[What is required]
In the records below, the line with "L-Threonine <=> 2-Oxobutanoate." opens the range and the line with "L-Asparagine <=> L-Aspartate. L-Asparagine" closes it; print that range exactly and nothing else.
|---|
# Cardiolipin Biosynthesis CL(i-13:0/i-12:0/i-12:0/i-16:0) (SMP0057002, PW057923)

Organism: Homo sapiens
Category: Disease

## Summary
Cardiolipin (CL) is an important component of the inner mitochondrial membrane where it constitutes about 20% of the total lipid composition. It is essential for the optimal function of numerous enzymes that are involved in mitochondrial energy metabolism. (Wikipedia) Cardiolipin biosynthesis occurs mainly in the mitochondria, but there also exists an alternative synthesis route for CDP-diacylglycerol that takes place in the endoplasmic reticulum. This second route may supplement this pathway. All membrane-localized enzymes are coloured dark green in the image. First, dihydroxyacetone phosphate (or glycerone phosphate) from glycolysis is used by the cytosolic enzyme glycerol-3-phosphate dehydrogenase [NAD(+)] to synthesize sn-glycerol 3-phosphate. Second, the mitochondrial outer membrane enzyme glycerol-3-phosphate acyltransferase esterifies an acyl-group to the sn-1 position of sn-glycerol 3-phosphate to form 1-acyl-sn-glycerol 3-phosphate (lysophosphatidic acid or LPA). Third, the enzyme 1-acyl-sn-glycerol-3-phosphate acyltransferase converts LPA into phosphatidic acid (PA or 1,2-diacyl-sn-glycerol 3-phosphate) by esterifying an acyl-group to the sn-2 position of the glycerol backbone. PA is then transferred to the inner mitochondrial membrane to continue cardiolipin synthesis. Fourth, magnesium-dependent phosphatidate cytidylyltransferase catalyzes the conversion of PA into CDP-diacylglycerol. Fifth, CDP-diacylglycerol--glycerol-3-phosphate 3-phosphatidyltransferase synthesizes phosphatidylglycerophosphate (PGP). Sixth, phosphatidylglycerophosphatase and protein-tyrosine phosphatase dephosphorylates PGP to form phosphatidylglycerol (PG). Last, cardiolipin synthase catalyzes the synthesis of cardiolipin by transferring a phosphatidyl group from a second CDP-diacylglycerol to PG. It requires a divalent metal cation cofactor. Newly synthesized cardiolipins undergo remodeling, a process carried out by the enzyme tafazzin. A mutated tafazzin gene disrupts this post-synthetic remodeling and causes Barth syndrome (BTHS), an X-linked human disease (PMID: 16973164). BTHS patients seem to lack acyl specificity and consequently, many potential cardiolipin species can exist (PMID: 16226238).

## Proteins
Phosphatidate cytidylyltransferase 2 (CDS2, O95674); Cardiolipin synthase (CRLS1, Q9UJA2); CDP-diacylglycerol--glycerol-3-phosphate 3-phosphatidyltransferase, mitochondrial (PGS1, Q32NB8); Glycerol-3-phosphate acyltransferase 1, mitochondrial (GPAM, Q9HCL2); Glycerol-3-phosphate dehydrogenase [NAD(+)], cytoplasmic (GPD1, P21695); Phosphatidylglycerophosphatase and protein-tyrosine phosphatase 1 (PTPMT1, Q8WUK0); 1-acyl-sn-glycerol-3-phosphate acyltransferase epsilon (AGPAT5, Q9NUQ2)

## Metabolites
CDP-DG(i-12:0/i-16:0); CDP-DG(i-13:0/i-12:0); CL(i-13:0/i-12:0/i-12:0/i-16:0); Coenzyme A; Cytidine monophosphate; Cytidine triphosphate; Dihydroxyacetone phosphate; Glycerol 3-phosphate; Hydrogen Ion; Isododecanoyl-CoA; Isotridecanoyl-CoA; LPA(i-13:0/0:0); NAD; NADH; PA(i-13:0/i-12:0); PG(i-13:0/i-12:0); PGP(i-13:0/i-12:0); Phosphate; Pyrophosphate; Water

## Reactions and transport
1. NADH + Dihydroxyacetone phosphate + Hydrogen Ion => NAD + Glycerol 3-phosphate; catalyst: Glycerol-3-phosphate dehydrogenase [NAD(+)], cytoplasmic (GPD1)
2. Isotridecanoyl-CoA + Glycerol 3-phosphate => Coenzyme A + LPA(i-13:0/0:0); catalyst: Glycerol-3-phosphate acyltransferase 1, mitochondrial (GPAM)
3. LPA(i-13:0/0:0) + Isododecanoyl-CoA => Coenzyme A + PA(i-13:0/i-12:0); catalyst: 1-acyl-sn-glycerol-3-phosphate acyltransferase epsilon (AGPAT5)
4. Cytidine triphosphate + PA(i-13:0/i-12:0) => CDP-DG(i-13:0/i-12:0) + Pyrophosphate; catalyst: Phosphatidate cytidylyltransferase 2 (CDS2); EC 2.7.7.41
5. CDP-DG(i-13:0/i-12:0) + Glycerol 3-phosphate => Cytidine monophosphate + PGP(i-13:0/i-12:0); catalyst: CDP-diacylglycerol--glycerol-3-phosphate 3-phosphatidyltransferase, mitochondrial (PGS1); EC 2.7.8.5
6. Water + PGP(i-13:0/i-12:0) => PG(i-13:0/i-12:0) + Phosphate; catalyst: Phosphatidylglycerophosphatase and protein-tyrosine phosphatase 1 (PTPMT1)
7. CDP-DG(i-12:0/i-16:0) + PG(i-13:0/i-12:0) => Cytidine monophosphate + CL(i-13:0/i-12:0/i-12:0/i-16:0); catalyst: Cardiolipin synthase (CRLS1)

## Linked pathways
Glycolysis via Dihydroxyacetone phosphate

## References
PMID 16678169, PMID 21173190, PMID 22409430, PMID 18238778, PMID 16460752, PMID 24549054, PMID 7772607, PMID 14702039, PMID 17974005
|---|
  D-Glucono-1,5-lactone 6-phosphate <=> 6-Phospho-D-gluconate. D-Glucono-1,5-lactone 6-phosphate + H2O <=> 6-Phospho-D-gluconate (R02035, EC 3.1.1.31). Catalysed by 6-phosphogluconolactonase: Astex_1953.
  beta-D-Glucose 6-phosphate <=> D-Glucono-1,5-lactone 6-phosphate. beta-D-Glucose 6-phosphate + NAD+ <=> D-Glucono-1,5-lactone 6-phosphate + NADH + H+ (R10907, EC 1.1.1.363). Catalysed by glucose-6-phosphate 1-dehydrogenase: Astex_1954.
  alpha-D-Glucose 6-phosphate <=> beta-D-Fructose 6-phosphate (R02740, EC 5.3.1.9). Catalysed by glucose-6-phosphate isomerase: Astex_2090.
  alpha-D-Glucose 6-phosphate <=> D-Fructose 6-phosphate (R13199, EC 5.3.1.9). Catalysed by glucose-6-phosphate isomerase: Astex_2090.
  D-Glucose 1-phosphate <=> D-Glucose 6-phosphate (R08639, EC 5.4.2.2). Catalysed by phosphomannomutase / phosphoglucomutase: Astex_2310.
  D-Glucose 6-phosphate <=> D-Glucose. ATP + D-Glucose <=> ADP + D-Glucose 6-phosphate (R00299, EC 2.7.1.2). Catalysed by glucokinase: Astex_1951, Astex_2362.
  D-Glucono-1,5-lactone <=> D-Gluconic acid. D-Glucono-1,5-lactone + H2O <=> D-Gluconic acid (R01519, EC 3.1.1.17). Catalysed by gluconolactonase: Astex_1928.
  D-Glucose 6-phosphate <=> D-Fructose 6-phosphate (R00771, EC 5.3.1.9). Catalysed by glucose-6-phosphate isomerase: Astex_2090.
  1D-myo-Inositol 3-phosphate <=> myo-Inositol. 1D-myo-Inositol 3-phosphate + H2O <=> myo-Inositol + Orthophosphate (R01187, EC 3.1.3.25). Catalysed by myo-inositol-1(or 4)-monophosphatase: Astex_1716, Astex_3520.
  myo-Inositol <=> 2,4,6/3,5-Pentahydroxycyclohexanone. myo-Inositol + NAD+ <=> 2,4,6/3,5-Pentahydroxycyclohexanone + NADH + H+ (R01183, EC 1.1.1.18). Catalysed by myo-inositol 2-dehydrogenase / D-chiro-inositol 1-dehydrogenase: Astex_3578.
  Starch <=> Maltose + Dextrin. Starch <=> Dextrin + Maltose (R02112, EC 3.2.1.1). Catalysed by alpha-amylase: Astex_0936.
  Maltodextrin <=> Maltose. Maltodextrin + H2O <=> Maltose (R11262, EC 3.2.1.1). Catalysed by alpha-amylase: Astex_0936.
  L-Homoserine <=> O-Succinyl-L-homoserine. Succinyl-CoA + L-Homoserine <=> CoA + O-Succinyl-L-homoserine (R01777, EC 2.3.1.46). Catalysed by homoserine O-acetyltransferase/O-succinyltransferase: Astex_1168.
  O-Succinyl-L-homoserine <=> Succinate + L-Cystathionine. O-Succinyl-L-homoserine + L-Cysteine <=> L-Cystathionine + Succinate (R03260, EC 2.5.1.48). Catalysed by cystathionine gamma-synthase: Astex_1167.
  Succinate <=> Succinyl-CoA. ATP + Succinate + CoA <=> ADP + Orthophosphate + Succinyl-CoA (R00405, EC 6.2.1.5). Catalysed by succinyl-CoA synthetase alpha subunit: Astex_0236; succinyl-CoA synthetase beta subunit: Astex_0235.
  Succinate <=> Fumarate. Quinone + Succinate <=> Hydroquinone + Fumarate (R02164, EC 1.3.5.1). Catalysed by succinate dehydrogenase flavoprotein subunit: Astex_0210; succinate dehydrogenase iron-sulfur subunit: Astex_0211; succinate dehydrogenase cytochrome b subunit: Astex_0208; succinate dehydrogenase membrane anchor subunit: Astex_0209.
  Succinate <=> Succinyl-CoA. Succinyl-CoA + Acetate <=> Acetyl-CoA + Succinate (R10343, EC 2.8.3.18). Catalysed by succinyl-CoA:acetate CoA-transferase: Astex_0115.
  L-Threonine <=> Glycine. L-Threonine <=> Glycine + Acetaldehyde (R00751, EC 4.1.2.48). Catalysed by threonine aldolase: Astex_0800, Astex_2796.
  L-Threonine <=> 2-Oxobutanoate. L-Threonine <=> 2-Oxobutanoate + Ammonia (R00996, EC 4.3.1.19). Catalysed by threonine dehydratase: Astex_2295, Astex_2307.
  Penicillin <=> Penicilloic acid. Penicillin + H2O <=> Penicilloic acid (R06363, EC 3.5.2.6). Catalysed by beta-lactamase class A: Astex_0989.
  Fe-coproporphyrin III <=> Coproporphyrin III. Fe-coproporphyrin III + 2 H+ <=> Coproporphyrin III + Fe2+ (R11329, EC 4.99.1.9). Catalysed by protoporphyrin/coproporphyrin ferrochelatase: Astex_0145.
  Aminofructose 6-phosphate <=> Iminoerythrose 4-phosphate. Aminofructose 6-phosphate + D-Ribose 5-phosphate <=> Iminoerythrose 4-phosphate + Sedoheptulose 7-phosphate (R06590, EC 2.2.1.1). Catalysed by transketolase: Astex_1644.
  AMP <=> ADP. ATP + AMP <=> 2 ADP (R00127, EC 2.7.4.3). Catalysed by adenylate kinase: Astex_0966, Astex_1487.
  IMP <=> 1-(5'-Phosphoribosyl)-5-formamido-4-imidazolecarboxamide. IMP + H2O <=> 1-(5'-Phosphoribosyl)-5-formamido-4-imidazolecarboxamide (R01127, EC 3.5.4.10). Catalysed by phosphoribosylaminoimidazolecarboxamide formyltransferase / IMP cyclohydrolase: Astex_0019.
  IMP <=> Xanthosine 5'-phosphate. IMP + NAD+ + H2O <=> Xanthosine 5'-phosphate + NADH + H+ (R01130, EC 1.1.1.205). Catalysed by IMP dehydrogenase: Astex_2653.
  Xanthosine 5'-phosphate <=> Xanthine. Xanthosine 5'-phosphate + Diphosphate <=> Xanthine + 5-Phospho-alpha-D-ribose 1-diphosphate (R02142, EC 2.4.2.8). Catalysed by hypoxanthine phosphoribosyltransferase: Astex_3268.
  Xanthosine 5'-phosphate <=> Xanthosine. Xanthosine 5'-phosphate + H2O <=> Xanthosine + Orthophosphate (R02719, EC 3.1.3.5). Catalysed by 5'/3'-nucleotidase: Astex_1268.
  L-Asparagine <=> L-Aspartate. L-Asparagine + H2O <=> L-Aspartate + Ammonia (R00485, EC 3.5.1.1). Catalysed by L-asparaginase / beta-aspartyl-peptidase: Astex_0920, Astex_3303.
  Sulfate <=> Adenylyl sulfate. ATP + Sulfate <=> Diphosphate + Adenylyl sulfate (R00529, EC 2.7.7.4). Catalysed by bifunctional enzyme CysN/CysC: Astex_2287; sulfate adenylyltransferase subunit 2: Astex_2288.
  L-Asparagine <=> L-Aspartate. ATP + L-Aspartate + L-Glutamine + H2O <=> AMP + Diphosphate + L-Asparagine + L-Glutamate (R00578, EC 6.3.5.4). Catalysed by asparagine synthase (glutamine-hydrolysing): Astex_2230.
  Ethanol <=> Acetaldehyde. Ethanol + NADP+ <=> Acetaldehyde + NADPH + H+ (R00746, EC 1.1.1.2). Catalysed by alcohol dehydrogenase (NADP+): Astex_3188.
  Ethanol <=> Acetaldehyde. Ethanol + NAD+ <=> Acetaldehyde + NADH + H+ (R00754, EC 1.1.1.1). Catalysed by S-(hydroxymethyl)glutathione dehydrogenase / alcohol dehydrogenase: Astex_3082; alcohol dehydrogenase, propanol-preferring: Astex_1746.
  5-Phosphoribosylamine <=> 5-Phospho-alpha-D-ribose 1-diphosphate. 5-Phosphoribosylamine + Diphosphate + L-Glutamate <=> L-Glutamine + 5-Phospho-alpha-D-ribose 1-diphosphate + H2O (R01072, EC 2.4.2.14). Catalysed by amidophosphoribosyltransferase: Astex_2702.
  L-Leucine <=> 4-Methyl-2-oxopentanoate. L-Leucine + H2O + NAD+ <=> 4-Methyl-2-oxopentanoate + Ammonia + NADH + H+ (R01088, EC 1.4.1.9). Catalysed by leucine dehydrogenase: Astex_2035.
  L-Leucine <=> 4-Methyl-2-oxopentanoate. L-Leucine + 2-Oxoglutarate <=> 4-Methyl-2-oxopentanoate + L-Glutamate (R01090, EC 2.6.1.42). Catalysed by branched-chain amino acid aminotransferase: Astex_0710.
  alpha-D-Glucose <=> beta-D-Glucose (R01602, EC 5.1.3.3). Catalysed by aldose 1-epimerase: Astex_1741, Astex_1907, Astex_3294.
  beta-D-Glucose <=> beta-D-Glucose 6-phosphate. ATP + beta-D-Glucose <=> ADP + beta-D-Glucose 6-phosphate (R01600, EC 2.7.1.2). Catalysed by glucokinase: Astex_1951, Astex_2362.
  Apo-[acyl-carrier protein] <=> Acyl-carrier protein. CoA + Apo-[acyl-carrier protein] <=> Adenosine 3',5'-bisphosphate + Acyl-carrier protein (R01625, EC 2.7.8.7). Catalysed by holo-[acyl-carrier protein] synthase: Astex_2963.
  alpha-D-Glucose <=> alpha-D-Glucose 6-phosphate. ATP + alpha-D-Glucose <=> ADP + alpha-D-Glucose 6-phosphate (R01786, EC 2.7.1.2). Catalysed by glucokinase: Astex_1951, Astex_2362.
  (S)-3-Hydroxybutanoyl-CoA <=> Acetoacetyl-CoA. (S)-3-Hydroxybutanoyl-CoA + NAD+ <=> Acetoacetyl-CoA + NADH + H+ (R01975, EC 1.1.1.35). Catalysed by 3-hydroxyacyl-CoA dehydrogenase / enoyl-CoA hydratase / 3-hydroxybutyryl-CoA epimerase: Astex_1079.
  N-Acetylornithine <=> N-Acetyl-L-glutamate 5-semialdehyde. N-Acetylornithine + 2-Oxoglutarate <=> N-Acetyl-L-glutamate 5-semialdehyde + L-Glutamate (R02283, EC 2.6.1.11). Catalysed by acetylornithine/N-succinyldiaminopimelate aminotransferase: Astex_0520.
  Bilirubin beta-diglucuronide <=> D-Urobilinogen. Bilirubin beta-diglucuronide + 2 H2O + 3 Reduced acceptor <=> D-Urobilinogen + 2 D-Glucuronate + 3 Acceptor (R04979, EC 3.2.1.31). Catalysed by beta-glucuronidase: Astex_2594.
|---|
[Reply to the task]
  L-Threonine <=> 2-Oxobutanoate. L-Threonine <=> 2-Oxobutanoate + Ammonia (R00996, EC 4.3.1.19). Catalysed by threonine dehydratase: Astex_2295, Astex_2307.
  Penicillin <=> Penicilloic acid. Penicillin + H2O <=> Penicilloic acid (R06363, EC 3.5.2.6). Catalysed by beta-lactamase class A: Astex_0989.
  Fe-coproporphyrin III <=> Coproporphyrin III. Fe-coproporphyrin III + 2 H+ <=> Coproporphyrin III + Fe2+ (R11329, EC 4.99.1.9). Catalysed by protoporphyrin/coproporphyrin ferrochelatase: Astex_0145.
  Aminofructose 6-phosphate <=> Iminoerythrose 4-phosphate. Aminofructose 6-phosphate + D-Ribose 5-phosphate <=> Iminoerythrose 4-phosphate + Sedoheptulose 7-phosphate (R06590, EC 2.2.1.1). Catalysed by transketolase: Astex_1644.
  AMP <=> ADP. ATP + AMP <=> 2 ADP (R00127, EC 2.7.4.3). Catalysed by adenylate kinase: Astex_0966, Astex_1487.
  IMP <=> 1-(5'-Phosphoribosyl)-5-formamido-4-imidazolecarboxamide. IMP + H2O <=> 1-(5'-Phosphoribosyl)-5-formamido-4-imidazolecarboxamide (R01127, EC 3.5.4.10). Catalysed by phosphoribosylaminoimidazolecarboxamide formyltransferase / IMP cyclohydrolase: Astex_0019.
  IMP <=> Xanthosine 5'-phosphate. IMP + NAD+ + H2O <=> Xanthosine 5'-phosphate + NADH + H+ (R01130, EC 1.1.1.205). Catalysed by IMP dehydrogenase: Astex_2653.
  Xanthosine 5'-phosphate <=> Xanthine. Xanthosine 5'-phosphate + Diphosphate <=> Xanthine + 5-Phospho-alpha-D-ribose 1-diphosphate (R02142, EC 2.4.2.8). Catalysed by hypoxanthine phosphoribosyltransferase: Astex_3268.
  Xanthosine 5'-phosphate <=> Xanthosine. Xanthosine 5'-phosphate + H2O <=> Xanthosine + Orthophosphate (R02719, EC 3.1.3.5). Catalysed by 5'/3'-nucleotidase: Astex_1268.
  L-Asparagine <=> L-Aspartate. L-Asparagine + H2O <=> L-Aspartate + Ammonia (R00485, EC 3.5.1.1). Catalysed by L-asparaginase / beta-aspartyl-peptidase: Astex_0920, Astex_3303.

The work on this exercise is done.